By Piper Bayard

My son is a geek. . . . It’s ok. I’m not insulting him. He’s very comfortable with the fact that he is a geek. He knows that geeks, especially those of the engineering variety, have high potential for good lives if they survive high school, and, at 6’7” tall and 260 lbs, he’s having no trouble surviving high school.

I recently had the opportunity to observe a huddle of 16-yr-old boys in their natural habitat (my family room), and as I watched them suck down copious amounts of food while never missing a kill with their gaming controls, I learned things I never would have guessed about boys back when I was a 16-yr-old girl.

The first thing is that 16-yr-old boys – at least the geeky engineering kind – are not ready to date. They didn’t speak much about girls, but what they did say let me know that the trashy girls are creepy to them, and, while they enjoy looking at all the girls and talking with the nice girls, they don’t see themselves as really having a place in their lives for girlfriends at this time. However, if the Victoria’s Secret supermodels wanted to take them in hand and teach them a few things, they would certainly love to be led.

They also have some eclectic tastes in music and amusements. Things like Jump, Jump, Jump Like a Kangaroo. It’s just a fun song, and kind of cool. I don’t think I knew what a diggeridoo was until I was at least twenty-five.

Then there’s Nyan Cat, the pop tart with a cat’s head that flies and p**ps rainbows. And the answer to it, Fiesta Dog. A flying taco with a dog’s head that lopes across the sky leaving a sparkly trail of blue stripes.

And let’s not miss the background music to one of their games. This is a piece by Cage the Elephant called Ain’t No Rest for the Wicked. Just in case you’re wondering, Cage the Elephant is a seemingly drunk garage band that somehow wandered into a recording studio, and no one caught them in time to prevent them from making a CD. I actually like a couple of their songs, and the rest of the CD I use to threaten the kids into silence on long road trips.

So back to the party. Excited utterances filled the air that night as the young men were consumed by the games as completely as they were, themselves, consuming our food.

“Screw you, Skippy the Turtle, you camping b*****d.” Apparently, “camping” in a combat video game is fun when you’re doing it, and annoying when anyone else does it.

“I hate these hacking noobs. We’re out of here.” Yes. People actually hack in and cheat in these games.

“Dude. Use the Wunder Waffle.” The Wunder Waffle (a.k.a. Wunderwaffe) is a gun used in Call of Duty that can shoot 15 zombies at a time.

And as for the Yo Mama jokes, I’m pleased to say I only knew about them because one young man is particularly loud, and his voice drifted up to the second floor now and then.

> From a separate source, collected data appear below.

beta-1,3-galactosyltransferase
KEGG ortholog K14413
Symbol: GALT1
EC: 2.4.1.-

## Pathways
- Various types of N-glycan biosynthesis (map00513)
- Metabolic pathways (map01100)

## Functional classification
- KEGG Orthology (KO) > Brite Hierarchies > Protein families: metabolism > Glycosyltransferases
- Glycosyltransferases > Glycan extension > N-Glycan

## Genes in model organisms
- Arabidopsis thaliana (thale cress): GALT1
- Oryza sativa japonica (Japanese rice): 4329760, 4340564

## Cross-references
- CAZy: GT31

## References
- Strasser R et al. A unique beta1,3-galactosyltransferase is indispensable for the biosynthesis of N-glycans containing Lewis a structures in Arabidopsis thaliana. Plant Cell 19:2278-92 (2007) PMID:17630273
References:
[Czyzyk 2011] Czyzyk, D.J.; Liu, C.; Taylor, E.A. Lipopolysaccharide biosynthesis without the lipids: recognition promiscuity of Escherichia coli heptosyltransferase I (2011), Biochemistry, 50, 10570-10572.
[Moreau 2008] Moreau, F.; Desroy, N.; Genevard, J.M.; Vongsouthi, V.; Gerusz, V.; Le Fralliec, G.; Oliveira, C.; Floquet, S.; Denis, A.; Escaich, S.; Wolf, K.; Busemann, M.; Aschenbrenner, A. Discovery of new Gram-negative antivirulence drugs: structure and properties of novel E. coli WaaC inhibitors (2008), Bioorg. Med. Chem. Lett., 18, 4022-4026.
[Gronow 2000] Gronow, S.; Brabetz, W.; Brade, H. Comparative functional characterization in vitro of heptosyltransferase I (WaaC) and II (WaaF) from Escherichia coli (2000), Eur. J. Biochem., 267, 6602-6611.
[Kadrmas 1998] Kadrmas, J.L.; Raetz, C.R. Enzymatic synthesis of lipopolysaccharide in Escherichia coli. Purification and properties of heptosyltransferase I (1998), J. Biol. Chem., 273, 2799-2807.
[Gronow 2001] Gronow, S.; Oertelt, C.; Ervelไ, E.; Zamyatina, A.; Kosma, P.; Skurnik, M.; Holst, O. Characterization of the physiological substrate for lipopolysaccharide heptosyltransferases I and II (2001), J. Endotoxin Res., 7, 263-270.
[Czyzyk 2013] Czyzyk, D.J.; Sawant, S.S.; Ramirez-Mondragon, C.A.; Hingorani, M.M.; Taylor, E.A. Escherichia coli heptosyltransferase I: investigation of protein dynamics of a GT-B structural enzyme (2013), Biochemistry, 52, 5158-5160.
[Cote 2020] Cote, J.; Hecht, C.; Patel, K.; Ramirez-Mondragon, C.; Sham, Y.; Taylor, E. Opposites Attract Escherichia coli heptosyltransferase i conformational changes induced by interactions between the substrate and positively charged residues (2020), Biochemistry, 59, 3135-3147 .
[Nkosana 2018] Nkosana, N.; Czyzyk, D.; Siegel, Z.; Cote, J.; Taylor, E. Synthesis, kinetics and inhibition of Escherichia coli Heptosyltransferase I by monosaccharide analogues of Lipid A (2018), Bioorg. Med. Chem. Lett., 28, 594-600 .
[Milicaj 2022] Milicaj, J.; Hassan, B.; Cote, J.; Ramirez-Mondragon, C.; Jaunbocus, N.; Rafalowski, A.; Patel, K.; Castro, C.; Muthyala, R.; Sham, Y.; Taylor, E. Discovery of first-in-class nanomolar inhibitors of heptosyltransferase I reveals a new aminoglycoside target and potential alternative mechanism of action (2022), Sci. Rep., 12, 7302 .
Ortholog: crotonyl-CoA carboxylase/reductase
KEGG ortholog K14446
Symbol: ccr
EC: 1.3.1.85

## Reactions catalysed
- (2S)-Ethylmalonyl-CoA + NADP+ <=> Crotonoyl-CoA + CO2 + NADPH + H+ (R09291)

## Pathways
- Glyoxylate and dicarboxylate metabolism (map00630)
- Metabolic pathways (map01100)
- Microbial metabolism in diverse environments (map01120)
- Carbon metabolism (map01200)

## Modules
- Ethylmalonyl pathway (M00373)

## Functional classification
- Enzymes > 1. Oxidoreductases > 1.3  Acting on the CH-CH group of donors > 1.3.1  With NAD+ or NADP+ as acceptor > 1.3.1.85  crotonyl-CoA carboxylase/reductase

## Cross-references
- COG: COG0604
- GO: 0043880

## References
- Erb TJ et al. Synthesis of C5-dicarboxylic acids from C2-units involving crotonyl-CoA carboxylase/reductase: the ethylmalonyl-CoA pathway. Proc Natl Acad Sci U S A 104:10631-6 (2007) doi:10.1073/pnas.0702791104
PYCR2: innate immunity interactions
Curated in InnateDB. Organism: Homo sapiens.

APP interacts with PYCR2 (physical association). protein array, PMID 21832049
EC 1.14.13.62: 4-hydroxyquinoline 3-monooxygenase (BRENDA)
Reaction: Quinolin-4-ol + NADH + H+ + O2 = quinolin-3,4-diol + NAD+ + H2O
Class: Oxidoreductases > Acting on paired donors, with incorporation or reduction of molecular oxygen > With NADH or NADPH as one donor, and incorporation of one atom of oxygen into the other donor
Synonyms: 1H-4-Oxoquinoline monooxygenase, Oxygenase, 4(1H)-oxoquinoline 3-mono-, Quinolin-4(1H)-one 3-monooxygenase

Block, D.W.; Lingens, F. XIII. Purification and properties of 1H-4-oxoquinoline monooxygenase from Pseudomonas putida strain 33/1 (1992), Biol. Chem. Hoppe-Seyler, 373, 249-254.
Organisms: Pseudomonas putida, Pseudomonas putida 33/1
Natural substrates and products: inducible by 1H-4-oxoquinoline [Pseudomonas putida, Pseudomonas putida 33/1]
Substrates and products: 1H-4-Oxoquinoline + NADH + O2 -> 1H-3-Hydroxy-4-oxoquinoline + NAD+ + H2O [Pseudomonas putida, Pseudomonas putida 33/1]; 1H-4-Oxoquinoline + NADPH + O2 -> 1H-3-Hydroxy-4-oxoquinoline + NADP+ + H2O (50% of the activity with NADH) [Pseudomonas putida, Pseudomonas putida 33/1]
Cofactors: NADH (required as cofactor) [Pseudomonas putida]; NADPH (50% of the activity compared to NADH) [Pseudomonas putida]
Activators (+): acetone (15%, 1.2fold activation. Strong decrease in activity above 15%) [Pseudomonas putida]; ethanol (15%, 1.7fold activation. Strong decrease in activity above 15%) [Pseudomonas putida]
Inhibitors (-): 4-chloromercuribenzoate (partial inhibition) [Pseudomonas putida]; Cu2+ [Pseudomonas putida]; H2O2 [Pseudomonas putida]; Hg2+ [Pseudomonas putida]; iodoacetate (partial inhibition) [Pseudomonas putida]; Sodium dithionite [Pseudomonas putida]; Zn2+ [Pseudomonas putida]
KM: 0.025 mM for 1H-4-Oxoquinoline [Pseudomonas putida]; 0.087 mM for NADH [Pseudomonas putida]
Specific activity: 6.8 µmol/min/mg [Pseudomonas putida]
Subunits: trimer (3 * 42000, SDS-PAGE) [Pseudomonas putida]
Molecular weight: 42000 Da (3 * 42000, SDS-PAGE) [Pseudomonas putida]; 126000 Da (gel filtration) [Pseudomonas putida]
pH optimum: 7.5-8 [Pseudomonas putida]
Temperature optimum: 35 °C [Pseudomonas putida]
pH stability: 8.5 (strong inactivation above) [Pseudomonas putida]
Stability: 50% loss of enzyme activity after 96 h without additions [Pseudomonas putida]
Organic solvents: Acetone (40% loss of activity after 2 h in 15% acetone) [Pseudomonas putida]; Ethanol (stable for 2 h in 15% ethanol, 50% loss of activity after 24 h) [Pseudomonas putida]; Ethylene glycol (completely stable after 96 h in 50% ethylene glycol) [Pseudomonas putida]; 50% loss of enzyme activity after 96 h without addition of organic solvents [Pseudomonas putida]

Bott, G.; Schmidt, M.; Rommel, T.O.; Lingens, F. Microbial metabolism of quinoline and related compounds. V. Degradation of 1H-4-oxoquinoline by Pseudomonas putida 33/1 (1990), Biol. Chem. Hoppe-Seyler, 371, 999-1003.
Organisms: Pseudomonas putida, Pseudomonas putida 33/1
Substrates and products: 1H-4-Oxoquinoline + NADH + O2 -> 1H-3-Hydroxy-4-oxoquinoline + NAD+ + H2O [Pseudomonas putida, Pseudomonas putida 33/1]
Cofactors: NADH (required as cofactor) [Pseudomonas putida]
The compound affects the localization of protein:
- RELA (PMID 35818422)

The compound results in decreased secretion of protein:
- VEGFA (PMID 25016925)

Interactions in context:
- Colforsin promotes the reaction [the compound results in decreased expression of ABCA1 mRNA] (PMID 37536456)
- the compound promotes the reaction [NR1I2 protein results in increased expression of ABCB1 mRNA] (PMID 17003290)
- [dimethyl phthalate co-treated with diethyl phthalate co-treated with Dibutyl Phthalate co-treated with butylbenzyl phthalate co-treated with the compound] results in increased expression of ABCC2 mRNA (PMID 35739735)
- [dimethyl phthalate co-treated with diethyl phthalate co-treated with Dibutyl Phthalate co-treated with butylbenzyl phthalate co-treated with the compound] results in increased expression of ABCC3 mRNA (PMID 35739735)
- [dimethyl phthalate co-treated with diethyl phthalate co-treated with Dibutyl Phthalate co-treated with butylbenzyl phthalate co-treated with the compound] results in increased expression of ABCC4 mRNA (PMID 35739735)
- [dimethyl phthalate co-treated with diethyl phthalate co-treated with Dibutyl Phthalate co-treated with butylbenzyl phthalate co-treated with the compound] results in increased expression of ABCG2 mRNA (PMID 35739735)
- [the compound results in increased abundance of mono-(2-ethylhexyl)phthalate] which results in increased methylation of ABTB2 gene (PMID 33872906)
- [the compound results in increased abundance of mono-(2-ethylhexyl)phthalate] which results in increased methylation of ACAA1 gene (PMID 33872906)
- [PPARA protein affects the susceptibility to the compound] which results in increased expression of ACAA1A protein (PMID 22792086)
- [the compound results in increased abundance of mono-(2-ethylhexyl)phthalate] which results in increased methylation of ACAD9 gene (PMID 33872906)
- [PPARA protein affects the susceptibility to the compound] which results in increased expression of ACADM protein (PMID 22792086)
- [PPARA protein affects the susceptibility to the compound] which results in increased expression of ACADVL protein (PMID 22792086)
- [diethyl phthalate co-treated with the compound co-treated with Dibutyl Phthalate co-treated with diisononyl phthalate co-treated with diisobutyl phthalate co-treated with butylbenzyl phthalate] affects the reaction [CGA protein affects the expression of ADAMTS1 mRNA] (PMID 37552060)
- [the compound results in increased abundance of mono-(2-ethylhexyl)phthalate] which results in increased methylation of ADAMTS9 gene (PMID 33872906)
- [the compound results in increased abundance of mono-(2-ethylhexyl)phthalate] which results in decreased methylation of ADGRL1 5' UTR (PMID 33872906)
- [the compound results in increased abundance of mono-(2-ethylhexyl)phthalate] which results in increased methylation of ADI1 gene (PMID 33872906)
- the compound promotes the reaction [[Dexamethasone co-treated with 1-Methyl-3-isobutylxanthine co-treated with INS protein] results in increased expression of ADIPOQ mRNA] (PMID 34864131)
- the compound promotes the reaction [[Dexamethasone co-treated with 1-Methyl-3-isobutylxanthine co-treated with INS protein] results in increased expression of and results in increased secretion of ADIPOQ protein] (PMID 34864131)
- the compound promotes the reaction [[Dexamethasone co-treated with 1-Methyl-3-isobutylxanthine co-treated with INS protein] results in increased secretion of ADIPOQ protein] (PMID 31016361)
- the compound promotes the reaction [[Glucose co-treated with Dexamethasone co-treated with 1-Methyl-3-isobutylxanthine co-treated with INS1 protein] results in increased expression of ADIPOQ protein] (PMID 32407875)
- [the compound results in increased abundance of mono-(2-ethylhexyl)phthalate] which results in decreased methylation of ADIPOQ promoter (PMID 33872906)
- [the compound results in increased abundance of mono-(2-ethylhexyl)phthalate] which results in increased methylation of ADSL gene (PMID 33872906)
- [the compound results in increased abundance of mono-(2-ethylhexyl)phthalate] which results in decreased methylation of AFAP1L2 promoter (PMID 33872906)
- [the compound results in increased abundance of mono-(2-ethylhexyl)phthalate] which results in decreased methylation of AGAP2 promoter (PMID 33872906)
- [the compound results in increased abundance of mono-(2-ethylhexyl)phthalate] which results in decreased methylation of AGPAT1 promoter (PMID 33872906)
- [the compound results in increased abundance of mono-(2-ethylhexyl)phthalate] which results in decreased methylation of AGTPBP1 promoter (PMID 33872906)
- AHR protein promotes the reaction [the compound results in increased phosphorylation of MAPK1 protein] (PMID 34801851)
- AHR protein promotes the reaction [the compound results in increased phosphorylation of MAPK3 protein] (PMID 34801851)
- benzyloxycarbonylleucyl-leucyl-leucine aldehyde inhibits the reaction [the compound inhibits the reaction [AHR protein results in increased expression of ESR1 protein]] (PMID 34801851)
- the compound binds to and results in increased activity of AHR protein (PMID 23220035)
- the compound inhibits the reaction [AHR protein results in increased expression of ESR1 protein] (PMID 34801851)
- the compound promotes the reaction [AHR protein binds to CYP2C8 promoter] (PMID 34801851)
- the compound promotes the reaction [AHR protein binds to CYP2D6 promoter] (PMID 34801851)
- the compound promotes the reaction [AHR protein binds to CYP3A4 promoter] (PMID 34801851)
- [the compound co-treated with diisononyl phthalate co-treated with butylbenzyl phthalate co-treated with lead nitrate co-treated with Mercury] results in decreased expression of AHSG mRNA (PMID 32949613)
- [the compound results in increased abundance of mono-(2-ethylhexyl)phthalate] which results in decreased methylation of AKAP8 gene (PMID 33872906)
- 2-(4-morpholinyl)-8-phenyl-4H-1-benzopyran-4-one inhibits the reaction [the compound results in increased expression of AKT1 mRNA] (PMID 23793038)
- 2-(4-morpholinyl)-8-phenyl-4H-1-benzopyran-4-one inhibits the reaction [the compound results in increased phosphorylation of AKT1 protein] (PMID 19956873)
Organism: Homo sapiens
Source: DIANA-TarBase

Experimentally supported targets (60):
ACKR3, ADAM10, ADCY7, ARHGAP1, ATXN1, BTBD3, CD53, CDC42SE1, CDK17, CEP57, CHAC2, CLCN3, COX14, CPNE1, CREBRF, CRKL, DYNC1H1, ERCC5, ETV3, FLAD1, FZD6, GUCD1, HIPK1, HIPK3, KANSL1,
KCNN4, KDELR1, LNPEP, LYST, MAPK6, MED30, NARS1, NUDT15, PAG1, PARP14, PHF12, PIAS1, PIGB, PTPRA, RAB2A, RAB39B, RFX5, SEPTIN11, SHOC2, SIK2, SPRING1, SYPL1, TAB2, TANK, TBL1XR1,
TEX9, TGFBRAP1, TRAM1, UBE2R2, ZBTB20, ZFP36L1, ZFP36L2, ZFYVE21, ZNF451, ZNF460

microRNA: hsa-miR-3174
Pathway figure: Hypothetical neuronal mechanisms underlying inhibitory control of movements
Paper: Lateral habenula and periaqueductal gray neurons signal reward prediction error and continuity of reward expectancy to drive reward-seeking behavior. Hyunchan Lee, et al. Cell Rep. 2026 Feb 24;45(2). PMC13019782, F7

Caption: The interconnection between the PAG and AMY could play a key role in the inhibitory control of movements via dopamine neurons in the SNc and VTA. This pathway could enable dopamine neurons to integrate tonic signals from the PAG with phasic signals from the LHb. Furthermore, the PAG could be essential for integrating emotional information from the AMY and LHb, thereby orchestrating movement control through additional interactions with brain regions such as the forebrain, cerebellum, and other brainstem areas. This figure was created with BioRender.com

The boys were all smiles and polite words when I was hanging out in the kitchen within their sight.

And while I was in the kitchen, I was deeply rewarded as a parent to see what sort of young man my son is becoming, and what wonderful company he keeps. They cleaned up their trash, kept each other in line, and respected our property. Also, there were five of them and only four game controls, but I constantly heard things like, “Two more matches, and we play R’s game,” and, “Here. You take this for a while.” On top of that, and warming my heart, they were all unfailingly courteous with Little Sister.

I confess I used to believe that teens had exactly no redeeming qualities, but now, 18 Cokes, 12 Pepsis, 2 ½ large pizzas, 16 breadsticks, ½ a cake, 2 boxes of Oreos, 1 bag of corn chips, 1 bag of potato chips, 1 pint of dip, 27 sausages, 11 turnovers, ½ gallon of lemonade, 28 honey BBQ boneless wings, and ½ box of Oats ‘n Crème cookies later, I revel in the privilege of getting to know and hang out with such fine human beings.

Young people these days. They’re just not as bad as they’re cracked up to be.

Do you have experience with teens? What do you see of Teen World?

All the best to all of you for avoiding hacking noobs, and watch out for Skippy the Turtle.